WORK TO COMPLETE:
The response must contain every line of the records that follow, duplicated exactly.

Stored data
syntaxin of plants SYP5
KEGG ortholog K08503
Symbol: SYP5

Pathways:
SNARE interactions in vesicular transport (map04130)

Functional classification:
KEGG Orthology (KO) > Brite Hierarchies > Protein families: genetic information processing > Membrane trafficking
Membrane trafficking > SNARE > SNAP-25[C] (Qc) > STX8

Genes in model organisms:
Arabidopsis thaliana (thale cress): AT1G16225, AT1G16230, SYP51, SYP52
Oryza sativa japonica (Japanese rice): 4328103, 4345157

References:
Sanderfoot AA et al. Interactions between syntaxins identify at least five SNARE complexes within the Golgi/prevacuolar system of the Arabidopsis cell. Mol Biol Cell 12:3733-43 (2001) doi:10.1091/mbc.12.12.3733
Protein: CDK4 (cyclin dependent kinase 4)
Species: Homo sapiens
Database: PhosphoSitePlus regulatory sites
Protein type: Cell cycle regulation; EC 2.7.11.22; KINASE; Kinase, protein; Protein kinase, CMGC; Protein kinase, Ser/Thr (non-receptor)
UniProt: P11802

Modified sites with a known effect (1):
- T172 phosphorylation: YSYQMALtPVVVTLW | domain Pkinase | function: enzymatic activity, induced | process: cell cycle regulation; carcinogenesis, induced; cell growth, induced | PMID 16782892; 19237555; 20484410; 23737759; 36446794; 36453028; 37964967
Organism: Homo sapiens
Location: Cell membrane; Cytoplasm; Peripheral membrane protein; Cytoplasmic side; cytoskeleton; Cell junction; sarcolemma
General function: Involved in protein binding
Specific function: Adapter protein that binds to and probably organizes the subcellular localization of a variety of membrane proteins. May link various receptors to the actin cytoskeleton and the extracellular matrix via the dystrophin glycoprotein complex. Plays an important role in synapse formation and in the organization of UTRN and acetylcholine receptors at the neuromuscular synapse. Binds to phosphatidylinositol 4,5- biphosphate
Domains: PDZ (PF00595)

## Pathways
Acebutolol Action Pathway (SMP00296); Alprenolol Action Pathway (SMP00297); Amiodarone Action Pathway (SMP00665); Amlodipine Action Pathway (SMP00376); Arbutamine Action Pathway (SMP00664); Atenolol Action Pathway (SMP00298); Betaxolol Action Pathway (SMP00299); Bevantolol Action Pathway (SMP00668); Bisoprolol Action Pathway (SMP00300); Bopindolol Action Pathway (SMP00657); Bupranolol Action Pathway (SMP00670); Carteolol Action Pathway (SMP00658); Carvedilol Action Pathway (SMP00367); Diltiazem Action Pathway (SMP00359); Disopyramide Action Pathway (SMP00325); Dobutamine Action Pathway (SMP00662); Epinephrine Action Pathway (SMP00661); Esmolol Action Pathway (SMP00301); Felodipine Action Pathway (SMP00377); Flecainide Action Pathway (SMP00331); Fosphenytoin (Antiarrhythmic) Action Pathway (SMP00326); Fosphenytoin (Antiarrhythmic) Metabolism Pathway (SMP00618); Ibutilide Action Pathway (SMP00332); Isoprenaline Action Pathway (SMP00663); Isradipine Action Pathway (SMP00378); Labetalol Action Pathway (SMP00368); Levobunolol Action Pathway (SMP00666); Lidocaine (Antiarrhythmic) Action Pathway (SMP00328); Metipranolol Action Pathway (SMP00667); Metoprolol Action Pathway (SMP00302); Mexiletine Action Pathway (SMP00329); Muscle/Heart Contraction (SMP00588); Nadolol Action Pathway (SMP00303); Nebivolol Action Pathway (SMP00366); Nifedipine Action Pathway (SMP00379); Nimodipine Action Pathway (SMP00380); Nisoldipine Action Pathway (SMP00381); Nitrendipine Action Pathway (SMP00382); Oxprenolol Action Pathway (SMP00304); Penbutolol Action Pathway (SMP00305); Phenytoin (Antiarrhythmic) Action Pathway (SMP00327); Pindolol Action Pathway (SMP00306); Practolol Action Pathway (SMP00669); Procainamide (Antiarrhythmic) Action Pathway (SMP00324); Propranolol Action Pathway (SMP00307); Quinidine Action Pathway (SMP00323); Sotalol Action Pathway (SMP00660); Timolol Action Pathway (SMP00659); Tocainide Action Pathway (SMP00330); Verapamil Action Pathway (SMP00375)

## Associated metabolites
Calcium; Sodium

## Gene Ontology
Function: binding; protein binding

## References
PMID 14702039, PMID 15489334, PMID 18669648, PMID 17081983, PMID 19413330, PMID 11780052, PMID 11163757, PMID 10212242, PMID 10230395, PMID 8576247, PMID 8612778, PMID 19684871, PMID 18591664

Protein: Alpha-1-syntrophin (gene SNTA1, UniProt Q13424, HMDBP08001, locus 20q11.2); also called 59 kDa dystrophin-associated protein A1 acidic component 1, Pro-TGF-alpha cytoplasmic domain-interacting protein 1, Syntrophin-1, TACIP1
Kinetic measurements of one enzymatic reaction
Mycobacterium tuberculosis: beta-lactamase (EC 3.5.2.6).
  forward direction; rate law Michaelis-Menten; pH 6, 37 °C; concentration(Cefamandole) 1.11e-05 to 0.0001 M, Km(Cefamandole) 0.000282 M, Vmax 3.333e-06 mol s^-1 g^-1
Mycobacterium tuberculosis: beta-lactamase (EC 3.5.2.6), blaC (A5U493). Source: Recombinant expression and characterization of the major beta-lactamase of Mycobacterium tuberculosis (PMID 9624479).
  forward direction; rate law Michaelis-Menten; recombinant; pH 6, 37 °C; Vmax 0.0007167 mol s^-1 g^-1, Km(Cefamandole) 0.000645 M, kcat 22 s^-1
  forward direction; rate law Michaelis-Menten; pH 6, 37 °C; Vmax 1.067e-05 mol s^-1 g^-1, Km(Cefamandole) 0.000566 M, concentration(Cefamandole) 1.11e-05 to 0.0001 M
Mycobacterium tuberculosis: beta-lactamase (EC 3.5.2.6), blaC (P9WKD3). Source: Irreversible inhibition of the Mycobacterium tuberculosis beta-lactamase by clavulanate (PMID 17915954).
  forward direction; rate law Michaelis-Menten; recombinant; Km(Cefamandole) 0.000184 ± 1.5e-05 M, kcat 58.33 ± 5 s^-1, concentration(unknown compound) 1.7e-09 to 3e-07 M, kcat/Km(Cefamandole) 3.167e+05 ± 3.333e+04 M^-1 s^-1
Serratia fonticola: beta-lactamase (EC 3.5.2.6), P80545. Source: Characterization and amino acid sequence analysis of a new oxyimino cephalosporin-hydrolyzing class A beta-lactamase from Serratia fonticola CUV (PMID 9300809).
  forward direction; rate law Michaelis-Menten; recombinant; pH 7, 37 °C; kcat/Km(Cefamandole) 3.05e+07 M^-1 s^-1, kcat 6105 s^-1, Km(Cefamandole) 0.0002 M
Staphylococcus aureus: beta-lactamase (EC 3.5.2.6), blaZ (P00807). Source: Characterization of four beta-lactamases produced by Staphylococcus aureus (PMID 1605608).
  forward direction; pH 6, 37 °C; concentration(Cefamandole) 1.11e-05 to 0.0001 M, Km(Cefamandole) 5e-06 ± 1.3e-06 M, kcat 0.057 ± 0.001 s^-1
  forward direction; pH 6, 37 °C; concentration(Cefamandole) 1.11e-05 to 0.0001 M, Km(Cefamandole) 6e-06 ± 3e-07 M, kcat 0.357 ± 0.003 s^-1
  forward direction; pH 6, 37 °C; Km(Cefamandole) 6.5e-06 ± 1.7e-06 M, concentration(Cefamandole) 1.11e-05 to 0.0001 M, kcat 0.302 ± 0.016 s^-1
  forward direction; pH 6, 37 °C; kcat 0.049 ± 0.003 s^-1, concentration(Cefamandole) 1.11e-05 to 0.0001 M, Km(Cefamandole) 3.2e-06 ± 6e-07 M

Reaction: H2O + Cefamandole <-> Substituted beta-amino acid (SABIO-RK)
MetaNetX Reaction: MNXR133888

RESPONSE AREA:
syntaxin of plants SYP5
KEGG ortholog K08503
Symbol: SYP5

Pathways:
SNARE interactions in vesicular transport (map04130)

Functional classification:
KEGG Orthology (KO) > Brite Hierarchies > Protein families: genetic information processing > Membrane trafficking
Membrane trafficking > SNARE > SNAP-25[C] (Qc) > STX8

Genes in model organisms:
Arabidopsis thaliana (thale cress): AT1G16225, AT1G16230, SYP51, SYP52
Oryza sativa japonica (Japanese rice): 4328103, 4345157

References:
Sanderfoot AA et al. Interactions between syntaxins identify at least five SNARE complexes within the Golgi/prevacuolar system of the Arabidopsis cell. Mol Biol Cell 12:3733-43 (2001) doi:10.1091/mbc.12.12.3733
Protein: CDK4 (cyclin dependent kinase 4)
Species: Homo sapiens
Database: PhosphoSitePlus regulatory sites
Protein type: Cell cycle regulation; EC 2.7.11.22; KINASE; Kinase, protein; Protein kinase, CMGC; Protein kinase, Ser/Thr (non-receptor)
UniProt: P11802

Modified sites with a known effect (1):
- T172 phosphorylation: YSYQMALtPVVVTLW | domain Pkinase | function: enzymatic activity, induced | process: cell cycle regulation; carcinogenesis, induced; cell growth, induced | PMID 16782892; 19237555; 20484410; 23737759; 36446794; 36453028; 37964967
Organism: Homo sapiens
Location: Cell membrane; Cytoplasm; Peripheral membrane protein; Cytoplasmic side; cytoskeleton; Cell junction; sarcolemma
General function: Involved in protein binding
Specific function: Adapter protein that binds to and probably organizes the subcellular localization of a variety of membrane proteins. May link various receptors to the actin cytoskeleton and the extracellular matrix via the dystrophin glycoprotein complex. Plays an important role in synapse formation and in the organization of UTRN and acetylcholine receptors at the neuromuscular synapse. Binds to phosphatidylinositol 4,5- biphosphate
Domains: PDZ (PF00595)

## Pathways
Acebutolol Action Pathway (SMP00296); Alprenolol Action Pathway (SMP00297); Amiodarone Action Pathway (SMP00665); Amlodipine Action Pathway (SMP00376); Arbutamine Action Pathway (SMP00664); Atenolol Action Pathway (SMP00298); Betaxolol Action Pathway (SMP00299); Bevantolol Action Pathway (SMP00668); Bisoprolol Action Pathway (SMP00300); Bopindolol Action Pathway (SMP00657); Bupranolol Action Pathway (SMP00670); Carteolol Action Pathway (SMP00658); Carvedilol Action Pathway (SMP00367); Diltiazem Action Pathway (SMP00359); Disopyramide Action Pathway (SMP00325); Dobutamine Action Pathway (SMP00662); Epinephrine Action Pathway (SMP00661); Esmolol Action Pathway (SMP00301); Felodipine Action Pathway (SMP00377); Flecainide Action Pathway (SMP00331); Fosphenytoin (Antiarrhythmic) Action Pathway (SMP00326); Fosphenytoin (Antiarrhythmic) Metabolism Pathway (SMP00618); Ibutilide Action Pathway (SMP00332); Isoprenaline Action Pathway (SMP00663); Isradipine Action Pathway (SMP00378); Labetalol Action Pathway (SMP00368); Levobunolol Action Pathway (SMP00666); Lidocaine (Antiarrhythmic) Action Pathway (SMP00328); Metipranolol Action Pathway (SMP00667); Metoprolol Action Pathway (SMP00302); Mexiletine Action Pathway (SMP00329); Muscle/Heart Contraction (SMP00588); Nadolol Action Pathway (SMP00303); Nebivolol Action Pathway (SMP00366); Nifedipine Action Pathway (SMP00379); Nimodipine Action Pathway (SMP00380); Nisoldipine Action Pathway (SMP00381); Nitrendipine Action Pathway (SMP00382); Oxprenolol Action Pathway (SMP00304); Penbutolol Action Pathway (SMP00305); Phenytoin (Antiarrhythmic) Action Pathway (SMP00327); Pindolol Action Pathway (SMP00306); Practolol Action Pathway (SMP00669); Procainamide (Antiarrhythmic) Action Pathway (SMP00324); Propranolol Action Pathway (SMP00307); Quinidine Action Pathway (SMP00323); Sotalol Action Pathway (SMP00660); Timolol Action Pathway (SMP00659); Tocainide Action Pathway (SMP00330); Verapamil Action Pathway (SMP00375)

## Associated metabolites
Calcium; Sodium

## Gene Ontology
Function: binding; protein binding

## References
PMID 14702039, PMID 15489334, PMID 18669648, PMID 17081983, PMID 19413330, PMID 11780052, PMID 11163757, PMID 10212242, PMID 10230395, PMID 8576247, PMID 8612778, PMID 19684871, PMID 18591664

Protein: Alpha-1-syntrophin (gene SNTA1, UniProt Q13424, HMDBP08001, locus 20q11.2); also called 59 kDa dystrophin-associated protein A1 acidic component 1, Pro-TGF-alpha cytoplasmic domain-interacting protein 1, Syntrophin-1, TACIP1
Kinetic measurements of one enzymatic reaction
Mycobacterium tuberculosis: beta-lactamase (EC 3.5.2.6).
  forward direction; rate law Michaelis-Menten; pH 6, 37 °C; concentration(Cefamandole) 1.11e-05 to 0.0001 M, Km(Cefamandole) 0.000282 M, Vmax 3.333e-06 mol s^-1 g^-1
Mycobacterium tuberculosis: beta-lactamase (EC 3.5.2.6), blaC (A5U493). Source: Recombinant expression and characterization of the major beta-lactamase of Mycobacterium tuberculosis (PMID 9624479).
  forward direction; rate law Michaelis-Menten; recombinant; pH 6, 37 °C; Vmax 0.0007167 mol s^-1 g^-1, Km(Cefamandole) 0.000645 M, kcat 22 s^-1
  forward direction; rate law Michaelis-Menten; pH 6, 37 °C; Vmax 1.067e-05 mol s^-1 g^-1, Km(Cefamandole) 0.000566 M, concentration(Cefamandole) 1.11e-05 to 0.0001 M
Mycobacterium tuberculosis: beta-lactamase (EC 3.5.2.6), blaC (P9WKD3). Source: Irreversible inhibition of the Mycobacterium tuberculosis beta-lactamase by clavulanate (PMID 17915954).
  forward direction; rate law Michaelis-Menten; recombinant; Km(Cefamandole) 0.000184 ± 1.5e-05 M, kcat 58.33 ± 5 s^-1, concentration(unknown compound) 1.7e-09 to 3e-07 M, kcat/Km(Cefamandole) 3.167e+05 ± 3.333e+04 M^-1 s^-1
Serratia fonticola: beta-lactamase (EC 3.5.2.6), P80545. Source: Characterization and amino acid sequence analysis of a new oxyimino cephalosporin-hydrolyzing class A beta-lactamase from Serratia fonticola CUV (PMID 9300809).
  forward direction; rate law Michaelis-Menten; recombinant; pH 7, 37 °C; kcat/Km(Cefamandole) 3.05e+07 M^-1 s^-1, kcat 6105 s^-1, Km(Cefamandole) 0.0002 M
Staphylococcus aureus: beta-lactamase (EC 3.5.2.6), blaZ (P00807). Source: Characterization of four beta-lactamases produced by Staphylococcus aureus (PMID 1605608).
  forward direction; pH 6, 37 °C; concentration(Cefamandole) 1.11e-05 to 0.0001 M, Km(Cefamandole) 5e-06 ± 1.3e-06 M, kcat 0.057 ± 0.001 s^-1
  forward direction; pH 6, 37 °C; concentration(Cefamandole) 1.11e-05 to 0.0001 M, Km(Cefamandole) 6e-06 ± 3e-07 M, kcat 0.357 ± 0.003 s^-1
  forward direction; pH 6, 37 °C; Km(Cefamandole) 6.5e-06 ± 1.7e-06 M, concentration(Cefamandole) 1.11e-05 to 0.0001 M, kcat 0.302 ± 0.016 s^-1
  forward direction; pH 6, 37 °C; kcat 0.049 ± 0.003 s^-1, concentration(Cefamandole) 1.11e-05 to 0.0001 M, Km(Cefamandole) 3.2e-06 ± 6e-07 M

Reaction: H2O + Cefamandole <-> Substituted beta-amino acid (SABIO-RK)
MetaNetX Reaction: MNXR133888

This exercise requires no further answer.